Rachel Best, 2010. “Situation or Social Problem: The influence of events on media coverage of homelessness.” Social Problems 57(1):74-91. PDF
Abstract: Despite a strong interest in media coverage of social problems, sociologists have failed to examine when and why news outlets present issues as problems in need of public action within short time periods. Through content analysis of 475 newspaper articles and negative binomial regression, I show that coverage of homelessness varies in the extent to which it presents homelessness as a social problem. The fact that not all news coverage discusses social problems challenges the claim that social problems necessarily compete for attention in a zero-sum game. I also examine the effects of three types of events (events promoted to the media by their actors and high- and low-profile events not promoted by their actors) on newspapers’ likelihood of describing homelessness as a social problem. While previous researchers predicted that events not promoted by their actors would lead to media coverage that challenged the status quo, I find that actor-promoted events are much more likely to do so. This finding highlights the importance of institutionalized action in calling attention to social problems.
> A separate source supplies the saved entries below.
FAD biosynthesis in Bacteroides graminisolvens DSM 19988 = JCM 15093

Class: Cofactor biosynthesis. Proteins placed by automatic annotation (unreviewed entries).

Sub-pathway: FAD from FMN
Step 1 of 1: FAD synthase (EC 2.7.7.2); riboflavin kinase (EC 2.7.1.26). Genes: JCM15093_2427 (A0A069D4E0)
  FMN + ATP + H(+) = FAD + diphosphate [RHEA:17237]
  riboflavin + ATP = FMN + ADP + H(+) [RHEA:14357]
FAD biosynthesis in Apilactobacillus kunkeei

Class: Cofactor biosynthesis. Proteins placed by automatic annotation (unreviewed entries).

Sub-pathway: FAD from FMN
Step 1 of 1: FAD synthase (EC 2.7.7.2); riboflavin kinase (EC 2.7.1.26). Genes: RZ71_07730 (A0A0N0CSQ1)
  FMN + ATP + H(+) = FAD + diphosphate [RHEA:17237]
  riboflavin + ATP = FMN + ADP + H(+) [RHEA:14357]
FAD biosynthesis in Paraphotobacterium marinum

Class: Cofactor biosynthesis. Proteins placed by automatic annotation (unreviewed entries).

Sub-pathway: FAD from FMN
Step 1 of 1: FAD synthase (EC 2.7.7.2); riboflavin kinase (EC 2.7.1.26). Genes: ribF (CF386_04735, A0A220VDL2)
  FMN + ATP + H(+) = FAD + diphosphate [RHEA:17237]
  riboflavin + ATP = FMN + ADP + H(+) [RHEA:14357]
FAD biosynthesis in Pseudidiomarina salinarum

Class: Cofactor biosynthesis. Proteins placed by automatic annotation (unreviewed entries).

Sub-pathway: FAD from FMN
Step 1 of 1: FAD synthase (EC 2.7.7.2); riboflavin kinase (EC 2.7.1.26). Genes: IDSA_01330 (A0A094JFS1)
  FMN + ATP + H(+) = FAD + diphosphate [RHEA:17237]
  riboflavin + ATP = FMN + ADP + H(+) [RHEA:14357]
Organism: Gleimia coleocanis DSM 15436. Proteins placed by automatic annotation (unreviewed entries).

Sub-pathway: FAD from FMN
Step 1 of 1: FAD synthase (EC 2.7.7.2); riboflavin kinase (EC 2.7.1.26). Genes: ribF (HMPREF0044_1007, C0W0C9)
  FMN + ATP + H(+) = FAD + diphosphate [RHEA:17237]
  riboflavin + ATP = FMN + ADP + H(+) [RHEA:14357]

Pathway: FAD biosynthesis (cofactor biosynthesis) in Gleimia coleocanis DSM 15436.
FAD biosynthesis in Lipingzhangella halophila

Class: Cofactor biosynthesis. Proteins placed by automatic annotation (unreviewed entries).

Sub-pathway: FAD from FMN
Step 1 of 1: FAD synthase (EC 2.7.7.2); riboflavin kinase (EC 2.7.1.26). Genes: F4561_004264 (A0A7W7RK46)
  FMN + ATP + H(+) = FAD + diphosphate [RHEA:17237]
  riboflavin + ATP = FMN + ADP + H(+) [RHEA:14357]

David L. Kirp and Rachel Best, 2007. “Life Way After Preschool.” Pp. 50-75 in The Sandbox Investment: The Preschool Movement and Kids-First Politics. Cambridge, MA: Harvard University Press.
Abstract: This chapter focuses on the use of social science research in preschool policy debates. We review forty years of social science research on preschool’s effects and track how this research has been used in policymaking.